By making payments, you are putting more of your money at work since your loan isn’t accruing interest each month. Your entire payment will be going towards the balance, making it easier than ever to pay off that loan.

If you can’t afford to make the entire payment, assess how much you can afford. It’s easier to start adjusting to what life looks like with that new expense before it’s actually required to allow yourself some room as you are testing your payment affordability options.

Pay More Than Your Minimum

Really ask yourself, can I afford more than the minimum payment or do I just not want to? If you are barely scraping by, without excessive spending in areas like restaurants, clothing or vacations, then maybe the minimum payment is all you can do right now. Be ok with that! As you have time, start to look at how you can increase your income. 

If you can afford to pay extra, how much extra are you able to pay each month? This will be determined by your existing income and expenses but a budget can help you answer that question. I like to use this Debt Reduction Calculator spreadsheet from Vertex 42 to see when you can be debt free, allowing you to play with different monthly payment scenarios.

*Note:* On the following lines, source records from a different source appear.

One subsystem of Lactobacillus plantarum strain RI-165 (Tjmoutinho/Lactobacillus), a genome-scale metabolic model of Lactiplantibacillus plantarum: 8 reactions and 7 genes.
The model file names no subsystems; reactions are grouped by the subsystem or pathway that their identifiers have in BiGG, VMH, KEGG or MetaCyc.

- ATP + Thiamin <-> AMP + TPP + H+ in the cytosol. ATP:thiamine diphosphotransferase (EC 2.7.6.2), encoded by 1590_._357_._peg_._2465.
- ATP + H+ + Thiamine phosphate <-> ADP + TPP in the cytosol. ATP:thiamin-phosphate phosphotransferase (EC 2.7.4.16), encoded by 1590_._357_._peg_._1617.
- H2O + Thiamin -> H+ + Toxopyrimidine + 4-Methyl-5--2-hydroxyethyl-thiazole in the cytosol. Thiamin hydrolase (EC 3.5.99.2), encoded by 1590_._357_._peg_._576.
- ATP + Toxopyrimidine <-> ADP + H+ + 4-Amino-5-phosphomethyl-2-methylpyrimidine in the cytosol. ATP:4-amino-5-hydroxymethyl-2-methylpyrimidine 5-phosphotransferase (EC 2.7.1.49), encoded by 1590_._357_._peg_._481.
- ATP + H+ + 4-Amino-5-phosphomethyl-2-methylpyrimidine <-> ADP + 4-Amino-2-methyl-5-diphosphomethylpyrimidine in the cytosol. ATP:4-amino-2-methyl-5-phosphomethylpyrimidine phosphotransferase (EC 2.7.4.7), encoded by 1590_._357_._peg_._481.
- 4-Methyl-5--2-phosphoethyl-thiazole + 4-Amino-2-methyl-5-diphosphomethylpyrimidine <-> PPi + Thiamine phosphate in the cytosol. 2-methyl-4-amino-5-hydroxymethylpyrimidine-diphosphate:4-methyl-5-(2-phosphoethyl)-thiazole 2-methyl-4-aminopyridine-5-methenyltransferase (EC 2.5.1.3), encoded by 1590_._357_._peg_._482.
- ATP + 4-Methyl-5--2-hydroxyethyl-thiazole <-> ADP + H+ + 4-Methyl-5--2-phosphoethyl-thiazole in the cytosol. ATP:4-methyl-5-(2-hydroxyethyl)-thiazole 2-phosphotransferase (EC 2.7.1.50), encoded by 1590_._357_._peg_._480.
- Pyruvate + H+ + Glyceraldehyde3-phosphate -> CO2 + 1-deoxy-D-xylulose5-phosphate in the cytosol. 1-Deoxy-D-xylulose-5-phosphate pyruvate-lyase (carboxylating) (EC 2.2.1.7), encoded by 1590_._357_._peg_._273.

Subsystem: Thiamine metabolism
Valine, leucine and isoleucine degradation in an organism or community that the file does not name
Subsystem of C_reinhardtii_iCre1355_auto (ankueken/network_reduction_by_balanced_complexes), a genome-scale metabolic model of an organism or community that the file does not name. It holds 14 reactions.
The model file names no subsystems; reactions are grouped by the subsystem or pathway that their identifiers have in BiGG, VMH, KEGG or MetaCyc.

- (S)-3-Hydroxyisobutyryl-CoA + H2O → (S)-3-Hydroxyisobutyrate + Coenzyme A + H+ in the mitochondrion. 3-hydroxyisobutyryl-coa hydrolase, mitochondrial (EC 3.1.2.4), no gene assigned.
- (S)-3-Hydroxyisobutyrate + Nicotinamide adenine dinucleotide → H+ + mmsa + Nicotinamide adenine dinucleotide - reduced in the mitochondrion. 3-Hydroxy-2-methylpropanoate:NAD+ oxidoreductase (EC 1.1.1.31, 1.1.1.35), no gene assigned.
- Coenzyme A + mmsa + Nicotinamide adenine dinucleotide → CO2 + Nicotinamide adenine dinucleotide - reduced + Propanoyl-CoA in the mitochondrion. Methylmalonate-semialdehyde dehydrogenase (acylating) (EC 1.2.1.27), no gene assigned.
- H+ + mmsa + Nicotinamide adenine dinucleotide - reduced → (S)-3-Hydroxyisobutyrate + Nicotinamide adenine dinucleotide in the mitochondrion. 3-Hydroxy-2-methylpropanoate:NAD+ oxidoreductase (EC 1.1.1.31, 1.1.1.35), no gene assigned.
- 3-Methylbut-2-enoyl-CoA + ATP C10H12N5O13P3 + Bicarbonate → 3-Methylglutaconyl-CoA + ADP C10H12N5O10P2 + Phosphate in the mitochondrion. Methylcrotonoyl-coa carboxylase (EC 6.4.1.4), no gene assigned.
- Acetoacetyl-CoA + Acetyl-CoA + H2O → Coenzyme A + Hydroxymethylglutaryl CoA C27H39N7O20P3S in the cytosol. Hydroxymethylglutaryl-coa synthase (EC 2.3.3.10), no gene assigned.
- S-(2-Methylbutanoyl)-dihydrolipoamide + Coenzyme A → 2-Methylbutanoyl-CoA + Dihydrolipoamide C8H17NOS2 in the mitochondrion. Dihydrolipoyllysine-residue (2-methylpropanoyl)transferase, 2-Methylbutanoyl-CoA forming (EC 2.3.1.168), no gene assigned.
- S-(3-Methylbutanoyl)-dihydrolipoamide + Coenzyme A → Dihydrolipoamide C8H17NOS2 + Isovaleryl-CoA in the mitochondrion. Dihydrolipoyllysine-residue (2-methylpropanoyl)transferase, Isovaleryl-CoA forming (EC 2.3.1.168), no gene assigned.
- 3-Methyl-2-oxobutanoate + H+ + Thiamine diphosphate → 2-Methyl-1-hydroxypropyl-ThPP + CO2 in the mitochondrion. 3-methyl-2-oxobutanoate dehydrogenase (EC 1.2.4.4), no gene assigned.
- 2-Methyl-1-hydroxypropyl-ThPP + Lipoamide C8H15NOS2 → S-(2-Methylpropanoyl)-dihydrolipoamide + Thiamine diphosphate in the mitochondrion. 3-methyl-2-oxobutanoate dehydrogenase, 2-Methyl-1-hydroxypropyl-ThPP transforming, no gene assigned.
- (S)-3-Methyl-2-oxopentanoate + H+ + Thiamine diphosphate → 2-Methyl-1-hydroxybutyl-ThPP + CO2 in the mitochondrion. 3-methyl-2-oxobutanoate dehydrogenase, 3-Methyl-2-oxopentanoate transforming (EC 1.2.4.4), no gene assigned.
- 2-Methyl-1-hydroxybutyl-ThPP + Lipoamide C8H15NOS2 → S-(2-Methylbutanoyl)-dihydrolipoamide + Thiamine diphosphate in the mitochondrion. 3-methyl-2-oxobutanoate dehydrogenase, 2-Methyl-1-hydroxybutyl-ThPP transforming, no gene assigned.
- 4-Methyl-2-oxopentanoate + H+ + Thiamine diphosphate → 3-Methyl-1-hydroxybutyl-ThPP + CO2 in the mitochondrion. 3-methyl-2-oxobutanoate dehydrogenase, 4-Methyl-2-oxopentanoate transforming (EC 1.2.4.4), no gene assigned.
- 3-Methyl-1-hydroxybutyl-ThPP + Lipoamide C8H15NOS2 → S-(3-Methylbutanoyl)-dihydrolipoamide + Thiamine diphosphate in the mitochondrion. 3-methyl-2-oxobutanoate dehydrogenase, 3-Methyl-1-hydroxybutyl-ThPP transforming (EC 1.2.4.4), no gene assigned.
- H+ + Succinate + FAD -> Fumarate + FADH2 in the cytosol_0. Succinate:(acceptor) oxidoreductase (EC 1.3.99.1), encoded by COBRAProtein64 [Eubacterium_hallii_DSM_3353.fna_assembly.RAST.CDS.1459] or COBRAProtein63 [Eubacterium_hallii_DSM_3353.fna_assembly.RAST.CDS.1458].
Subsystem: Carbon fixation pathways in prokaryotes

- ATP + Sedoheptulose7-phosphate -> H+ + ADP + Sedoheptulose 1,7-bisphosphate in the cytosol_0. ATP:Sedoheptulose 7-phosphate 1-phosphotransferase (EC 2.7.1.11), encoded by COBRAProtein5 [Eubacterium_hallii_DSM_3353.fna_assembly.RAST.CDS.2245] or COBRAProtein6 [Eubacterium_hallii_DSM_3353.fna_assembly.RAST.CDS.919].
Subsystem: sedoheptulose bisphosphate bypass

- H2O + CO + 2 Oxidized-ferredoxins <-> 3 H+ + CO2 + 2 Reduced-ferredoxins in the cytosol_0. rxn40505_c0 (EC 1.2.7.4), encoded by COBRAProtein135 [Eubacterium_hallii_DSM_3353.fna_assembly.RAST.CDS.3019] or COBRAProtein134 [Eubacterium_hallii_DSM_3353.fna_assembly.RAST.CDS.143].
Subsystem: reductive acetyl coenzyme A pathway I (homoacetogenic bacteria)

- S-Ribosylhomocysteine -> Homocysteine + 4-5-dihydroxy-2-3-pentanedione in the cytosol_0. S ribosylhomocysteine lyase (EC 4.4.1.21), encoded by COBRAProtein194 [Eubacterium_hallii_DSM_3353.fna_assembly.RAST.CDS.525].
Subsystem: S-adenosyl-L-methionine cycle I

- D-Arabinose5-phosphate <-> D-Ribulose5-phosphate in the cytosol_0. D arabinose 5 phosphate aldose ketose isomerase (EC 5.3.1.13), encoded by COBRAProtein237 [Eubacterium_hallii_DSM_3353.fna_assembly.RAST.CDS.1902].
Subsystem: superpathway of (Kdo)2-lipid A biosynthesis

- 2 H+ + Carbamate -> CO2 + NH3 in the cytosol_0. carbamate hydro-lyase (EC 3.5.1.110, 4.2.1.104), encoded by unknown gene.
- H2O + NAD + NH3 <-> 2 H+ + NADH + Hydroxylamine in the cytosol_0. ammonia NAD plus oxidoreductase (EC 1.7.1.10, 1.7.99.1), encoded by COBRAProtein422 [Eubacterium_hallii_DSM_3353.fna_assembly.RAST.CDS.349].
Subsystem: Nitrogen metabolism

- UDP-N-acetyl-D-mannosamine + Undecaprenyl diphospho N-acetyl-glucosamine <-> UDP + N-Acetyl-beta-D-mannosaminyl-1,4-N-acetyl-D- glucosaminyldiphosphoundecaprenol in the cytosol_0. UDP N acetyl D mannosamine N acetyl beta D glucosaminyldiphosphoundecaprenol beta 1 4 N acetylmannosaminyltransferase (EC 2.4.1.187), encoded by COBRAProtein317 [Eubacterium_hallii_DSM_3353.fna_assembly.RAST.CDS.279].
Subsystem: poly(ribitol phosphate) wall teichoic acid biosynthesis I (B. subtilis)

This might be the exact tool you need to get motivated to pay extra on your debt.

Focus on High Interest Debt

If you have debt with higher interest rates than your current federal student loans, you may want to think about tackling that debt first, utilizing the avalanche method. Use the calculator above to assess your options. Using money earmarked for your student loan payment to pay extra on another debt will allow you to reduce the principal on the high interest debt, allowing you to pay less interest over time.

This will only be your strategy during the deferment period but if history repeats itself, extensions of this grace period will continue to happen. 

Adjust Your Budget

Whether you are struggling to make a payment or trying to calculate how much you can afford to pay towards your debt, a budget can be a helpful tool to answer all your questions. The 90-Day Expense Tracker in this free Ditch Debt Bundle will help you to figure out where the heck your money has been going. From there, you can decide if you need to tighten the belt in areas of excessive spending or eliminate spending in areas of habit or convenience. 

Remember, following a plan to pay off debt can be as aggressive as you want and it doesn’t last forever. I followed an intentional semi-aggressive plan to become debt free and while 20 months seemed to last forever, it still included vacations, happy hours, weekend festivals and home repairs. Paying off debt can happen in tandem to enjoying life.

Increase Your Income

At the end of the day, sometimes we just have to increase our income. Take a look at your free time and decide if a side job is necessary to tackle debt. This doesn’t mean working every weekend at a job that pays barely above minimum wage. Get creative and truly work smarter, not harder. Utilize your hobbies, skills, certifications, previous experience and network to find work that will pay you what you’re worth. 

Once you have additional income coming in, don’t waste it. Make a plan to use that money to pay off debt, save for a large expense or increase your emergency fund. 

While working with clients to become debt free, the problem I often see isn’t that they don’t make enough money. It’s that they don’t have a plan for their money and they don’t give every dollar a job.